A British parliamentary committee hearing into the transgressions of media baron Rupert Murdoch offered a surprising Benny-Hill pie-in-the-face moment on Tuesday. But the day’s Academy Award for legislative farce still went to the U.S. House of Representatives.
By a margin of 234 to 190, House Republicans rammed through a bill labeled “Cut, Cap and Balance,” the purpose of which is to Starve, Gut and Neuter the federal government. Among its provisions would be allowing the states to vote on a balanced budget amendment to the U.S. Constitution.
It would be nice to think this was just theater, that no member of Congress is so ignorant of fundamental economics that he would not know that central governments must be able fight recession with countercyclical spending. But with this bunch, no one can be sure.
Even Norman Ornstein, long-time resident scholar at the conservative American Enterprise Institute, called the legislation “disastrous,” “dangerous” and “frightening” in an analysis published in The Washington Post.
Yet even as Republican House members danced to the tune of their radical Tea Party caucus, the possibility of a U.S. financial default drew ever closer to an Aug. 2 deadline. Avoiding that calamity requires Congress to increase the current limit on the national debt. Failing that, the best economic minds say the world’s economy would become chaotic and suck the United States into a recession deeper than the one that started in 2007 and supposedly ended in mid-2009.
Even worse, a default also would rob the United States of an advantage that has helped make it and keep it the largest and most successful economy on Earth: the absolutely solid, bedrock dependability of its debt.
U.S. Treasury bonds are the world standard for safety and security, an essentially risk-free investment for investors ranging from sovereign nations to zillionaires. This has given the United States ready access to funds for research, development and education, for responding to crises of all sorts at home and abroad and for meeting the basic human needs of its people at extremely low cost. A default would shatter America’s unique advantage in world financial markets.
Unlike the anti-government ideological zealots in Washington, the American people have recognized the danger of this situation, and they want it taken care of. Three new public opinion surveys confirm their concern:
― More than 80 percent of Americans fear that the U.S. economy would suffer serious damage if the nation defaults on its debts, according to a recent Washington Post/ABC News poll.
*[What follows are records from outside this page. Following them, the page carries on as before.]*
# facial nerve disease

Organism: Homo sapiens
Source: Alliance of Genome Resources disease annotations
Evidence codes: IEA electronic annotation

A cranial nerve disease that is located in the facial nerve (seventh cranial nerve.

Associated genes (10):
- ADCYAP1 (adenylate cyclase activating polypeptide 1): marker via orthology, IEA based on Adcyap1 (Rno)
- ATF2 (activating transcription factor 2): marker via orthology, IEA based on Atf2 (Rno)
- CD59 (CD59 molecule (CD59 blood group)): marker via orthology, IEA based on Cd59b (Rno)
- CLU (clusterin): marker via orthology, IEA based on Clu (Rno)
- CSF1 (colony stimulating factor 1): marker via orthology, IEA based on Csf1 (Rno)
- GFRA1 (GDNF family receptor alpha 1): marker via orthology, IEA based on Gfra1 (Rno)
- HGF (hepatocyte growth factor): implicated via orthology, IEA based on Hgf (Rno)
- MT3 (metallothionein 3): implicated via orthology, IEA based on Mt3 (Rno)
- NDUFA5 (NADH:ubiquinone oxidoreductase subunit A5): marker via orthology, IEA based on Ndufa5 (Rno)
- RET (ret proto-oncogene): marker via orthology, IEA based on Ret (Rno)

Further genes annotated to more specific terms (21):
- BDNF (brain derived neurotrophic factor)
- CDK5 (cyclin dependent kinase 5)
- CDK5R1 (cyclin dependent kinase 5 regulatory subunit 1)
- GABRG1 (gamma-aminobutyric acid type A receptor subunit gamma1)
- HLA-A (major histocompatibility complex, class I, A)
- MIR125A (microRNA 125a)
- MYMK (myomaker, myoblast fusion factor)
- MYMX (myomixer, myoblast fusion factor)
- NTRK2 (neurotrophic receptor tyrosine kinase 2)
- PPIA (peptidylprolyl isomerase A)
- TP53 (tumor protein p53)
- TUBB (tubulin beta class I)
- TUBB1 (tubulin beta 1 class VI)
- TUBB2A (tubulin beta 2A class IIa)
- TUBB2B (tubulin beta 2B class IIb)
- TUBB3 (tubulin beta 3 class III)
- TUBB4A (tubulin beta 4A class IVa)
- TUBB4B (tubulin beta 4B class IVb)
- TUBB6 (tubulin beta 6 class V)
- TUBB8 (tubulin beta 8 class VIII)
- TUBB8B (tubulin beta 8B)

Identifier: DOID:1756
Synonyms: acquired facial neuropathy; cranial nerve VII diseases; cranial nerve VII disorders; Facial Myokymia; Facial Myokymias; facial nerve diseases
Parent terms: is a mouth disease; is a cranial nerve disease
Child terms with annotated genes: Moebius syndrome (2); facial neuralgia (7); facial paralysis (11); Melkersson-Rosenthal syndrome (1)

― A new NBC News/Wall Street Journal survey found that 55 percent of respondents expect significant harm to the U.S. economy if the debt ceiling is not raised.
― And a CBS News poll released Wednesday suggests that in embracing the rhetoric of its extreme wing, the Republican leadership in Congress may be losing touch with the party’s mainstream. Fifty-one percent of the Republicans surveyed said they disapprove of how Republicans in Congress were dealing with the debt negotiations.
These and other indications of public discontent and impatience may have prompted a flurry of activity and some hopeful signs of progress on the Senate side of the Capitol. On Tuesday, Oklahoma Republican Sen. Tom Coburn, a respected conservative, rejoined a small working group of Democratic and Republican senators that had been slogging for months through ideas for broad, long-term spending and tax changes. He had left the group in May.
With Mr. Coburn’s return, the senators indicated they have agreed to ideas that would produce savings of nearly $4 trillion ― both spending reductions and revenue increases ― spread out over the next 10 years. These would address, at least in part, short-term problems and longer-term challenges to ongoing government services. They would keep the promises made to older Americans of financial security and medical care. President Barack Obama said he was encouraged by the new development.
Yet it seems unlikely that the difficult and time-consuming job of hammering out details can get done before the Aug. 2 deadline. The fall-back plan to avoid default is a convoluted one first broached by Senate Minority Leader Mitch McConnell of Kentucky. Relying on an arcane combination of resolutions, votes and vetoes, the scheme would allow Republicans to vote for a bill that would indirectly increase the national debt, but also allow them to vote against bills that directly increase the debt.
Not what you’d call profiles in courage, but at least it would avoid disaster.